# MGAT5

Organism: Homo sapiens
Source: CM4AI KOLF21J CRISPRi Gene Perturbation Atlas, Harmonizome

Up-regulated genes (285):
ABCA10, ABHD12, ACADL, ACADS, ACTL10, ADAMTSL5, ADGRG1, ADGRG7, ADTRP, AFF3, AHSG, ALK, AOC3, APOM, ARHGDIG, ARVCF, ASCL1, ASXL2, ATP10B, B3GNT3, BBS7, BEST2, BIN2, C1QL3, C1QTNF3,
C3orf80, C5AR2, CA6, CABP4, CACNG1, CAND1, CAPN9, CARD18, CBY2, CCDC78, CCL15, CCPG1, CD19, CDK14, CDKN2D, CDS2, CENPA, CFAP251, CFAP58, CFAP97D1, CFB, CLC, CLCNKB, COL20A1, COL9A3,
CPB1, CRISP2, CRYGB, CST11, CST7, CTAGE15, CTH, CUEDC1, CXCR4, CYB5D1, CYP27B1, CYP2E1, CYP3A43, DAAM2, DACH1, DAW1, DEFB131B, DELE1, DHH, DIS3, DMRT3, DNAAF11, DNAH12, DNAI2, DNHD1,
DOCK6, DUOX2, EBI3, EIF2AK3, ELAVL4, ELFN2, EMP1, EOLA1, F7, FAM193A, FAM86B2, FBN3, FEM1C, FIBIN, FOXA2, FYB1, GABRA4, GAGE10, GAS2L1, GDF9, GDNF, GJD2, GOLGA6C, GOLGA8T, GPR176,
GPR68, GPRASP1, GRM6, GSTM5, GSTT2B, H2BC10, H4C4, HBM, HCRT, HDAC11, HES2, HHATL, HIC1, HLX, HS1BP3, HSBP1L1, IL12A, ILDR2, ITGAM, ITPKA, KASH5, KCNJ15, KCNK6, KIAA0930, KISS1,
KLF1, KLHL28, KLRF1, KNG1, KRTAP5-5, LAIR1, LAMB4, LDHAL6A, LHX2, LMO2, LOC124900467, LRP11, LRRC17, LRRC63, LRRD1, LRRK2, LRRN4CL, LTC4S, LY6H, MAGIX, MAPK11, MATCAP2, MBTD1, MDFIC, MEOX2,
MEPE, METTL21C, MGMT, MGP, MNAT1, MORN5, MOS, MS4A8, MUCL3, MYBPHL, MYOG, MYOM3, MYPOP, NAA11, NANOS3, NARF, NIPAL4, NLRC3, NLRP3, NMBR, NOS1AP, NSUN2, NT5C1A, NYX, OAZ3,
OIT3, OR10A6, OR14A2, OR2A14, OR2A5, OR5V1, OR7D2, OTX1, OVOL1, OVOL3, PCDHGA11, PCOLCE, PDE6A, PENK, PIK3IP1, PIM1, PITX2, PIWIL1, PLA2G10, PLEKHG7, PNMA8C, PPM1L, PPP6C, PRAP1, PRDM16,
PROZ, PRR19, PRR23C, PRSS21, RAMP3, RASGRP3, ROBO4, RSAD2, RUFY4, RUMY1, S100G, SCN2B, SEC63, SEPTIN12, SERTAD1, SH2D6, SH3TC1, SIGLEC11, SLC10A3, SLC10A5, SLC2A11, SLC31A2, SLC34A2, SLC38A9, SLC5A3,
SLC6A18, SLCO2B1, SMAD7, SORBS2, SOX30, SP100, SPACDR, SPDYC, SPDYE6, SPINK2, SPINK9, SPX, SRL, SRSF2, SSR1, STARD6, SULF1, TAF4B, TBC1D1, TBC1D28, TBCE, TDRD9, TENM1, THRSP, TIGD2,
TM4SF4, TMEM151A, TMEM255A, TMEM260, TMEM40, TMPRSS11A, TMPRSS15, TNFRSF17, TNFRSF19, TNNI1, TNS2, TOPAZ1, TRAPPC5, TRIM16, TRIM17, TRIM60, TRPM8, TTBK1, TUBB8, UBL7, UNC13B, VCAN, VN1R1, VRK3, VWA5B2,
WDR87, WFDC8, YIPF7, ZMAT5, ZNF230, ZNF436, ZNF44, ZNF839, ZNFX1, ZSCAN22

Work required: Each line of the material above needs repeating verbatim.

Solution:
# MGAT5

Organism: Homo sapiens
Source: CM4AI KOLF21J CRISPRi Gene Perturbation Atlas, Harmonizome

Up-regulated genes (285):
ABCA10, ABHD12, ACADL, ACADS, ACTL10, ADAMTSL5, ADGRG1, ADGRG7, ADTRP, AFF3, AHSG, ALK, AOC3, APOM, ARHGDIG, ARVCF, ASCL1, ASXL2, ATP10B, B3GNT3, BBS7, BEST2, BIN2, C1QL3, C1QTNF3,
C3orf80, C5AR2, CA6, CABP4, CACNG1, CAND1, CAPN9, CARD18, CBY2, CCDC78, CCL15, CCPG1, CD19, CDK14, CDKN2D, CDS2, CENPA, CFAP251, CFAP58, CFAP97D1, CFB, CLC, CLCNKB, COL20A1, COL9A3,
CPB1, CRISP2, CRYGB, CST11, CST7, CTAGE15, CTH, CUEDC1, CXCR4, CYB5D1, CYP27B1, CYP2E1, CYP3A43, DAAM2, DACH1, DAW1, DEFB131B, DELE1, DHH, DIS3, DMRT3, DNAAF11, DNAH12, DNAI2, DNHD1,
DOCK6, DUOX2, EBI3, EIF2AK3, ELAVL4, ELFN2, EMP1, EOLA1, F7, FAM193A, FAM86B2, FBN3, FEM1C, FIBIN, FOXA2, FYB1, GABRA4, GAGE10, GAS2L1, GDF9, GDNF, GJD2, GOLGA6C, GOLGA8T, GPR176,
GPR68, GPRASP1, GRM6, GSTM5, GSTT2B, H2BC10, H4C4, HBM, HCRT, HDAC11, HES2, HHATL, HIC1, HLX, HS1BP3, HSBP1L1, IL12A, ILDR2, ITGAM, ITPKA, KASH5, KCNJ15, KCNK6, KIAA0930, KISS1,
KLF1, KLHL28, KLRF1, KNG1, KRTAP5-5, LAIR1, LAMB4, LDHAL6A, LHX2, LMO2, LOC124900467, LRP11, LRRC17, LRRC63, LRRD1, LRRK2, LRRN4CL, LTC4S, LY6H, MAGIX, MAPK11, MATCAP2, MBTD1, MDFIC, MEOX2,
MEPE, METTL21C, MGMT, MGP, MNAT1, MORN5, MOS, MS4A8, MUCL3, MYBPHL, MYOG, MYOM3, MYPOP, NAA11, NANOS3, NARF, NIPAL4, NLRC3, NLRP3, NMBR, NOS1AP, NSUN2, NT5C1A, NYX, OAZ3,
OIT3, OR10A6, OR14A2, OR2A14, OR2A5, OR5V1, OR7D2, OTX1, OVOL1, OVOL3, PCDHGA11, PCOLCE, PDE6A, PENK, PIK3IP1, PIM1, PITX2, PIWIL1, PLA2G10, PLEKHG7, PNMA8C, PPM1L, PPP6C, PRAP1, PRDM16,
PROZ, PRR19, PRR23C, PRSS21, RAMP3, RASGRP3, ROBO4, RSAD2, RUFY4, RUMY1, S100G, SCN2B, SEC63, SEPTIN12, SERTAD1, SH2D6, SH3TC1, SIGLEC11, SLC10A3, SLC10A5, SLC2A11, SLC31A2, SLC34A2, SLC38A9, SLC5A3,
SLC6A18, SLCO2B1, SMAD7, SORBS2, SOX30, SP100, SPACDR, SPDYC, SPDYE6, SPINK2, SPINK9, SPX, SRL, SRSF2, SSR1, STARD6, SULF1, TAF4B, TBC1D1, TBC1D28, TBCE, TDRD9, TENM1, THRSP, TIGD2,
TM4SF4, TMEM151A, TMEM255A, TMEM260, TMEM40, TMPRSS11A, TMPRSS15, TNFRSF17, TNFRSF19, TNNI1, TNS2, TOPAZ1, TRAPPC5, TRIM16, TRIM17, TRIM60, TRPM8, TTBK1, TUBB8, UBL7, UNC13B, VCAN, VN1R1, VRK3, VWA5B2,
WDR87, WFDC8, YIPF7, ZMAT5, ZNF230, ZNF436, ZNF44, ZNF839, ZNFX1, ZSCAN22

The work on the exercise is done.